信頼と実績 宇治田原優駿ステーブル

2020/12/22

 

お茶の産地で有名な宇治の山間にあるのが宇治田原優駿ステーブル。栗東の笹田厩舎や杉山晴厩舎などが短期でよく預けられることから、当クラブも数多くの馬を通してこれまでお世話になってきました。最近では、キタサンブラックやデアリングタクトの短期放牧先としても、競馬ファンによく知られている名門です。

多くのスタッフがおられるその中でも、中間の状態についてよくお話をお伺いしているのが、同ステーブル担当者のAさん。クラブとしてもたくさん外厩先があり、その数だけ窓口になっていただける担当者さんがいらっしゃいます。皆さんとても親切なのですが、Aさんはそれにプラスして、とにかく穏やかで丁寧な語り口調が印象的。どんなにお忙しい時でも、優しく対応していただけるので、お話をお聞きする時間が長くなってしまいます。いつも申し訳ありません・・・。

同ステーブルにいる騎乗スタッフは50数名。現在、騎乗トレーニング中の方も含めると60~70名ほど在籍されています。時期によって多少前後はあるものの、300頭以上の収容が可能な施設で、それを前述のスタッフ数で日々運動をさせていることになります。

調教コースは、トラックがウッドチップ(外)とダート(内)の2種類で、1周の距離は600~620m。

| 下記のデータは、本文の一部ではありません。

Interactions and regulation (reference wiring, genes placed by orthology):
Key: -> activation, -| inhibition, => induced expression, =| repressed expression, --- binding, -+- dissociation, ..> indirect effect, -/- lost interaction, ... state change.
Ultra-long-chain omega-hydroxy fatty acid --- the complex of KRT6A group (KRT6A, KRT78, KRT79, KRT4, KRT3, KRT76, KRT1, KRT2, KRT5, KRT73, KRT74, KRT75, KRT82, KRT84, KRT7, KRT80, KRT8, 108514662 [KRT2], 108521540 [KRT2], 108521543 [KRT2], 108521553 [KRT2], 108521559 [KRT2], 108521560 [KRT2], 108521565 [KRT2], 108521566 [KRT2], 108521569 [KRT2], 108521570 [KRT2], 108541604 [KRT2]) + DSG1 group (DSG1, DSG2, DSG3, DSG4)

Genes:
SPTLC1 (108516811): serine palmitoyltransferase 1 [K00654; EC 2.3.1.50]
SPTLC3 (108527781): serine palmitoyltransferase 3 isoform X1 [K00654; EC 2.3.1.50]
SPTLC2 (108534968): serine palmitoyltransferase 2 [K00654; EC 2.3.1.50]
UGCG (108517496): LOW QUALITY PROTEIN: ceramide glucosyltransferase [K00720; EC 2.4.1.80]
FURIN (108517214): LOW QUALITY PROTEIN: furin [K01349; EC 3.4.21.75]
CAPN1 (108543285): calpain-1 catalytic subunit [K01367; EC 3.4.22.52]
BLMH (108517266): bleomycin hydrolase [K01372; EC 3.4.22.40]
PADI6 (108515250): protein-arginine deiminase type-6 [K01481; EC 3.5.3.15]
PADI1 (108515281): protein-arginine deiminase type-1 [K01481; EC 3.5.3.15]
PADI3 (108515290): protein-arginine deiminase type-3 [K01481; EC 3.5.3.15]
108515333: protein-arginine deiminase type-2 [K01481; EC 3.5.3.15]
HAL (108521795): histidine ammonia-lyase isoform X1 [K01745; EC 4.3.1.3]
PPP2R1A (108523953): serine/threonine-protein phosphatase 2A 65 kDa regulatory subunit A alpha isoform [K03456]
PPP2R1B (108536465): serine/threonine-protein phosphatase 2A 65 kDa regulatory subunit A beta isoform isoform X1 [K03456]
108516076: serine/threonine-protein phosphatase 2A 55 kDa regulatory subunit B gamma isoform-like [K04354]
PPP2R2B (108529771): serine/threonine-protein phosphatase 2A 55 kDa regulatory subunit B beta isoform isoform X1 [K04354]
PPP2R2A (108537733): serine/threonine-protein phosphatase 2A 55 kDa regulatory subunit B alpha isoform [K04354]
PPP2R2C (108538800): protein phosphatase 2, regulatory subunit B, gamma [K04354]
PPP2R2D (108543389): serine/threonine-protein phosphatase 2A 55 kDa regulatory subunit B delta isoform isoform X1 [K04354]
PPP2CB (108518653): LOW QUALITY PROTEIN: serine/threonine-protein phosphatase 2A catalytic subunit beta isoform [K04382; EC 3.1.3.16]
PPP2CA (108529557): serine/threonine-protein phosphatase 2A catalytic subunit alpha isoform [K04382; EC 3.1.3.16]
CASP14 (108523067): caspase 14 [K04401; EC 3.4.22.-]
KDSR (108526387): 3-ketodihydrosphingosine reductase [K04708; EC 1.1.1.102]
TGM1 (108540940): protein-glutamine gamma-glutamyltransferase K isoform X1 [K05619; EC 2.3.2.13]
TGM3 (108529980): protein-glutamine gamma-glutamyltransferase E isoform X1 [K05620; EC 2.3.2.13]
TGM5 (108519166): protein-glutamine gamma-glutamyltransferase 5 isoform X1 [K05622; EC 2.3.2.13]
ABCA12 (108543177): ATP-binding cassette, subfamily A (ABC1), member 12 [K05646]
TJP1 (108526799): LOW QUALITY PROTEIN: tight junction protein ZO-1 [K05701]
CLDN11 (108513143): claudin-11 [K06087]
CLDN7 (108514303): claudin-7 [K06087]
CLDN2 (108516553): claudin-2 [K06087]
CLDN24 (108516742): putative claudin-24 [K06087]
108516749: claudin-22 [K06087]
CLDN3 (108517371): LOW QUALITY PROTEIN: claudin-3 [K06087]
CLDN17 (108517988): claudin-17 [K06087]
CLDN8 (108518005): claudin-8 [K06087]
CLDN5 (108518375): claudin-5 [K06087]
CLDN15 (108518934): claudin-15 [K06087]
CLDN10 (108519926): claudin-10 isoform X1 [K06087]
108522955: claudin-6 [K06087]
108522956: claudin-9 [K06087]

通常はここでダク・キャンターを行います。例えば現在入厩しているラウディ号などは、ダク1周・軽いキャンターを3周しています。その後坂路コースに入るのが通常のメニューです。

坂路も2本平行する形で設定されています。2本の違いは「長さ」と「幅」。オフィシャル的には短い方(Bコース)が800m・幅6m、長い方(Aコース)が870m・幅8mとなっていますが、「実際は70mの差ではなく、というのもトラックから坂路に行く時は、まず短い方のBに入るんですけど、そこは馬道も兼ねているので、実際トレーニングができるBコースの距離は600~700mなんです。長い方のAコースはすべて調教コースなので、その差は200mほどあります」と担当者。従って、しっかりと運動させたい時はAコース、様々な理由でやや抑えめにしたい時はBコース使用になります。

2本のコースは共にコーナーが2つあって傾斜がキツく、ラスト1F~2Fの勾配は栗東以上。担当者も「最初にここに来たときは、傾斜にビックリしました」とのこと。実際に調教で走っている馬の様子から、十分負荷がかかっているように見えました。宇治田原の坂路を使って馬がガラッと変わった、という関係者の話は以前から時々聞いていましたが、100%納得です。また「コーナーも傾斜もありますから、速い時計でもだいたいF13秒台ですね」と担当者が語るように、個人的にはU字になっているコース形状の関係で、ラップタイムが適度な範囲になっているのも、休養中である側面から考えると、疲れを残さない点で非常に良いところだと思いました。

時計はもちろん自動計測。ゴール後、ただちに3F内のラップタイムと全体時計がモニターに表示され、責任者と騎乗者が実際の時計を確認できるようになっています。
「馬の状態や、いつ入厩するかによって、もちろんメニューや時計の目標設定を変えていきますが、15-15を基本とするなら、例えばラウディが入厩間近になってくれば14-14を目安に微調整していく感じです」と担当者。今は追い日を15-15まで持っていけるのが今週か来週か・・・という状況ですので、同馬の栗東入厩はもう少し先になるというイメージです。

多頭数のトレーニングを午前中に一気にこなすので、仕事がオートメーション化してしまうのではないかとの危惧。これは全く必要ありません。逆に取材時、各馬の担当者が一頭一頭じっくりと体をほぐしながら、時間をかけて乗り込まれている姿が印象的でした。それと、トレーニング中はたくさんいるスタッフ同士の会話もほぼ皆無。跨っている馬とのコミュニケーションのみに集中されている様子に、プロフェッショナルな姿勢を感じた次第です。

※上記写真中央に移っているのは、トラックコースに向かうラウディ号

宇治田原優駿ステーブルは、平成14年設立になりますので、現在まで約20年弱。各方面からの信頼と共に積み重ねてきた輝かしい実績は、スタッフ一人ひとりの高いモチベーションとプロ意識に支えられているようです。今後ますますの発展をお祈りしております。

そうこうしているうちに、またAさんの携帯に着信が。そして受話器の向こうの相手様にいつもの親切・丁寧なご対応。気づけば、こちらが取材予定時間を随分オーバーしていました。また優しさについつい甘えてしまい申し訳ありません。今後ともよろしくお願い申し上げます。